1. India Inc’s cash flows crimped

India Inc’s cash flows crimped

India Inc is hard pressed for cash; collective cash flows from operations for a clutch of 56 top firms grew by just 3% last fiscal, the slowest growth in three years...

By: | Mumbai | Published: July 13, 2015 12:31 AM

India Inc is hard pressed for cash; collective cash flows from operations for a clutch of 56 top firms grew by just 3% last fiscal, the slowest growth in three years, reports Devangi Gandhi in Mumbai. After two years of fairly robust increases of 30% on an average, cash flows of these companies were crimped in the financial year 2014-15 in a sluggish economic environment.

Not suprisingly, the profit before tax for the pack dropped 10% in the last financial year.

While in some instances, like with Cairn India, this was due to the sharp fall in the price of crude oil, in other cases — Bajaj Auto and Crompton Greaves — relatively weak demand impacted the business resulting in a fall of 13% year-on-year in the profit before tax. Higher inventories and provisions for advances and liabilities led to a fall of 39% in operating cash flows of Bajaj Auto while Crompton Greaves reported a negative cash flow of Rs 680 crore, the first time in a decade as trade receivables for its standalone operations jumped more than three times to Rs 1,080 crore.

The outflow was higher due to advances towards loss-making overseas subsidiaries.
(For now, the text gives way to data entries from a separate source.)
Fatty acid degradation in Klebsiella pneumoniae subsp. pneumoniae NTUH-K2044
Subsystem of Path2Models BMID000000140219, a genome-scale metabolic model of Klebsiella pneumoniae subsp. pneumoniae NTUH-K2044. It holds 34 reactions and 18 genes.
The model assigns no subsystems; reactions are grouped by the KEGG pathway of their KEGG reaction. Arrows are two-way because the pipeline did not curate directions.

- H(+) + palmitoyl-CoA + FAD <=> H(+) + FADH2 + (E)-hexadec-2-enoyl-CoA in the intracellular. Palmitoyl-CoA:oxygen 2-oxidoreductase (EC 1.3.3.6, 1.3.8.7, 1.3.8.8, 1.3.8.9, 1.3.99.-, 1.3.99.13, 1.3.99.3), encoded by KP1_1078.
- H2O + (E)-hexadec-2-enoyl-CoA <=> (S)-3-hydroxypalmitoyl-CoA in the intracellular. (S)-3-Hydroxyhexadecanoyl-CoA hydro-lyase (EC 4.2.1.17, 4.2.1.74), encoded by KP1_0203 or KP1_2477 or KP1_3973.
- H(+) + NADH(2-) + 3-oxopalmitoyl-CoA(4-) <=> NAD(+) + (S)-3-hydroxypalmitoyl-CoA in the intracellular. (S)-3-Hydroxyhexadecanoyl-CoA:NAD+ oxidoreductase (EC 1.1.1.211, 1.1.1.35), encoded by KP1_0203 or KP1_3973.
- H(+) + NADH(2-) + acetoacetyl-CoA(4-) <=> (S)-3-hydroxybutanoyl-CoA(4-) + NAD(+) in the intracellular. (S)-3-Hydroxybutanoyl-CoA:NAD+ oxidoreductase (EC 1.1.1.157, 1.1.1.211, 1.1.1.35), encoded by KP1_0203 or KP1_3973 or KP1_2479 or KP1_3132.
- H2O + crotonoyl-CoA(4-) <=> (S)-3-hydroxybutanoyl-CoA(4-) in the intracellular. (S)-3-Hydroxybutanoyl-CoA hydro-lyase (EC 4.2.1.-, 4.2.1.116, 4.2.1.17, 4.2.1.55), encoded by KP1_0203 or KP1_2477 or KP1_3973.
- (R)-3-hydroxybutanoyl-CoA(4-) <=> (S)-3-hydroxybutanoyl-CoA(4-) in the intracellular. (S)-3-Hydroxybutanoyl-CoA 3-epimerase (EC 5.1.2.3), encoded by KP1_0203 or KP1_3973.
- H(+) + NADH(2-) + 3-oxohexanoyl-CoA <=> (S)-3-hydroxyhexanoyl-CoA + NAD(+) in the intracellular. (S)-hydroxyhexanoyl-CoA:NAD+ oxidoreductase (EC 1.1.1.211, 1.1.1.35), encoded by KP1_0203 or KP1_3973.
- H2O + trans-hex-2-enoyl-CoA <=> (S)-3-hydroxyhexanoyl-CoA in the intracellular. (S)-Hydroxyhexanoyl-CoA hydro-lyase (EC 4.2.1.-, 4.2.1.17, 4.2.1.74), encoded by KP1_0203 or KP1_2477 or KP1_3973.
- H(+) + NADH(2-) + 3-oxooctanoyl-CoA <=> (S)-3-hydroxyoctanoyl-CoA + NAD(+) in the intracellular. (S)-hydroxyoctanoyl-CoA:NAD+ oxidoreductase (EC 1.1.1.211, 1.1.1.35), encoded by KP1_0203 or KP1_3973.
- H2O + trans-oct-2-enoyl-CoA <=> (S)-3-hydroxyoctanoyl-CoA in the intracellular. (S)-Hydroxyoctanoyl-CoA hydro-lyase (EC 4.2.1.17, 4.2.1.74), encoded by KP1_0203 or KP1_2477 or KP1_3973.
- H(+) + NADH(2-) + 3-oxodecanoyl-CoA <=> (S)-3-hydroxydecanoyl-CoA + NAD(+) in the intracellular. (S)-hydroxydecanoyl-CoA:NAD+ oxidoreductase (EC 1.1.1.211, 1.1.1.35), encoded by KP1_0203 or KP1_3973.
- H2O + trans-dec-2-enoyl-CoA <=> (S)-3-hydroxydecanoyl-CoA in the intracellular. (S)-Hydroxydecanoyl-CoA hydro-lyase (EC 4.2.1.17, 4.2.1.74), encoded by KP1_0203 or KP1_2477 or KP1_3973.
- H(+) + NADH(2-) + 3-oxolauroyl-CoA <=> (S)-3-hydroxylauroyl-CoA + NAD(+) in the intracellular. (S)-3-hydroxydodecanoyl-CoA:NAD+ oxidoreductase (EC 1.1.1.211, 1.1.1.35), encoded by KP1_0203 or KP1_3973.
- H2O + trans-dodec-2-enoyl-CoA(4-) <=> (S)-3-hydroxylauroyl-CoA in the intracellular. (S)-3-Hydroxydodecanoyl-CoA hydro-lyase (EC 4.2.1.17, 4.2.1.74), encoded by KP1_0203 or KP1_2477 or KP1_3973.
- H(+) + NADH(2-) + aldehyde <=> NAD(+) + a primary alcohol in the intracellular. primary_alcohol:NAD+ oxidoreductase (EC 1.1.1.1, 1.1.1.71), encoded by KP1_0065 or KP1_2916 or KP1_3020 or KP1_3311.
- H(+) + NADH(2-) + 3-oxotetradecanoyl-CoA <=> (S)-3-hydroxytetradecanoyl-CoA + NAD(+) in the intracellular. (S)-3-Hydroxytetradecanoyl-CoA:NAD+ oxidoreductase (EC 1.1.1.211, 1.1.1.35), encoded by KP1_0203 or KP1_3973.
- H2O + trans-tetradec-2-enoyl-CoA <=> (S)-3-hydroxytetradecanoyl-CoA in the intracellular. (S)-3-Hydroxytetradecanoyl-CoA hydro-lyase (EC 4.2.1.17, 4.2.1.74), encoded by KP1_0203 or KP1_2477 or KP1_3973.
- H2O + aldehyde + NAD(+) <=> 2 H(+) + NADH(2-) + fatty acid anion in the intracellular. Aldehyde:NAD+ oxidoreductase (EC 1.2.1.3, 1.2.1.5), encoded by KP1_4252.
- H(+) + FADH2 + trans-dec-2-enoyl-CoA <=> H(+) + decanoyl-CoA + FAD in the intracellular. Decanoyl-CoA:(acceptor) 2,3-oxidoreductase (EC 1.3.3.6, 1.3.8.7, 1.3.8.8, 1.3.99.-, 1.3.99.13, 1.3.99.3), encoded by KP1_1078.
- CoA + 3-oxolauroyl-CoA <=> acetyl-CoA(4-) + decanoyl-CoA in the intracellular. Decanoyl-CoA:acetyl-CoA C-acyltransferase (EC 2.3.1.155, 2.3.1.16, 2.3.1.9), encoded by KP1_0202 or KP1_3974.
- CoA + 3-oxohexanoyl-CoA <=> acetyl-CoA(4-) + butanoyl-CoA in the intracellular. butanoyl-CoA:acetyl-CoA C-butanoyltransferase (EC 2.3.1.155, 2.3.1.16, 2.3.1.9), encoded by KP1_2745 or KP1_3131 or KP1_4545 or KP1_0202 or KP1_3974.
- CoA + 3-oxooctanoyl-CoA <=> acetyl-CoA(4-) + hexanoyl-CoA in the intracellular. Hexanoyl-CoA:acetyl-CoA C-acyltransferase (EC 2.3.1.155, 2.3.1.16, 2.3.1.9), encoded by KP1_0202 or KP1_3974.
- CoA + 3-oxodecanoyl-CoA <=> acetyl-CoA(4-) + octanoyl-CoA(4-) in the intracellular. Octanoyl-CoA:acetyl-CoA C-acyltransferase (EC 2.3.1.155, 2.3.1.16, 2.3.1.9), encoded by KP1_0202 or KP1_3974.
- CoA + 3-oxotetradecanoyl-CoA <=> acetyl-CoA(4-) + lauroyl-CoA(4-) in the intracellular. Lauroyl-CoA:acetyl-CoA C-acyltransferase (EC 2.3.1.155, 2.3.1.16, 2.3.1.9), encoded by KP1_0202 or KP1_3974.
- CoA + 3-oxopalmitoyl-CoA(4-) <=> acetyl-CoA(4-) + myristoyl-CoA(4-) in the intracellular. myristoyl-CoA:acetylCoA C-myristoyltransferase (EC 2.3.1.155, 2.3.1.16, 2.3.1.9), encoded by KP1_0202 or KP1_3974.
- CoA + acetoacetyl-CoA(4-) <=> 2 acetyl-CoA(4-) in the intracellular. Acetyl-CoA:acetyl-CoA C-acetyltransferase (EC 2.3.1.16, 2.3.1.9), encoded by KP1_2745 or KP1_3131 or KP1_4545.
- H(+) + myristoyl-CoA(4-) + FAD <=> H(+) + FADH2 + trans-tetradec-2-enoyl-CoA in the intracellular. Tetradecanoyl-CoA:(acceptor) 2,3-oxidoreductase (EC 1.3.3.6, 1.3.8.7, 1.3.8.8, 1.3.8.9, 1.3.99.-, 1.3.99.13, 1.3.99.3), encoded by KP1_1078.
- H(+) + lauroyl-CoA(4-) + FAD <=> H(+) + FADH2 + trans-dodec-2-enoyl-CoA(4-) in the intracellular. Lauroyl-CoA:(acceptor) 2,3-oxidoreductase (EC 1.3.3.6, 1.3.8.7, 1.3.8.8, 1.3.99.-, 1.3.99.13, 1.3.99.3), encoded by KP1_1078.
- H(+) + octanoyl-CoA(4-) + FAD <=> H(+) + FADH2 + trans-oct-2-enoyl-CoA in the intracellular. Octanoyl-CoA:oxygen 2-oxidoreductase (EC 1.3.3.6, 1.3.8.7, 1.3.8.8, 1.3.99.-, 1.3.99.13, 1.3.99.3), encoded by KP1_1078.
- H(+) + FADH2 + trans-hex-2-enoyl-CoA <=> H(+) + hexanoyl-CoA + FAD in the intracellular. Hexanoyl-CoA:(acceptor) 2,3-oxidoreductase (EC 1.3.3.6, 1.3.8.1, 1.3.8.7, 1.3.8.8, 1.3.99.-, 1.3.99.13, 1.3.99.2, 1.3.99.3), encoded by KP1_1078.
- H(+) + crotonoyl-CoA(4-) + FADH2 <=> H(+) + butanoyl-CoA + FAD in the intracellular. Butanoyl-CoA:oxygen 2-oxidoreductase (EC 1.3.3.6, 1.3.8.1, 1.3.8.7, 1.3.99.-, 1.3.99.2, 1.3.99.3), encoded by KP1_1078.
- ATP + oleate + holo-[acyl-carrier protein] <=> diphosphate(3-) + AMP + acyl-[acyl-carrier protein] in the intracellular. Long-chain-fatty-acid:[acyl-carrier-protein] ligase (AMP-forming) (EC 6.2.1.20), encoded by KP1_4517.
- diphosphate(3-) + AMP + palmitoyl-CoA <=> palmitate + CoA + ATP in the intracellular. Palmitate:CoA ligase (AMP-forming) (EC 6.2.1.12, 6.2.1.3), encoded by KP1_3447.
- trans,cis-Lauro-2,6-dienoyl-CoA <=> cis,cis-3,6-Dodecadienoyl-CoA in the intracellular. cis,cis-3,6-Dodecadienoyl-CoA delta3-cis-delta2-trans-isomerase (EC 5.3.3.8), encoded by KP1_0203 or KP1_3973.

Reliance Industries reported a 20% decline in operating cash outflow on account of lower trade payables although the PBT was higher. Similar declines in trade payables – amounts billed to a company by suppliers for goods or serrvices provided on credit – and a higher proportion of PBT paid as net taxes also weighed on the operating cash flows of consumer companies HUL and Asian Paints.

Gr8

Even as IT companies including TCS, tech Mahindra and Mindtree led the overall growth in the operating cash flows with 30%-86% yoy jump in FY15, realty companies like Oberoi realty and Sobha both reported negative cash flows despite reporting amarginal growth in profits (PBT). In the case of Oberoi realty, a more than four-old jump in inventories to Rs 1,832 crore along with lower dividend income and profit on sale of investments resulted in a negative cash flow of Rs 971 crore. Sobha’s FY15 cash flows, meanwhile, were adversely impacted by loans and advances of the order of Rs 224 crore.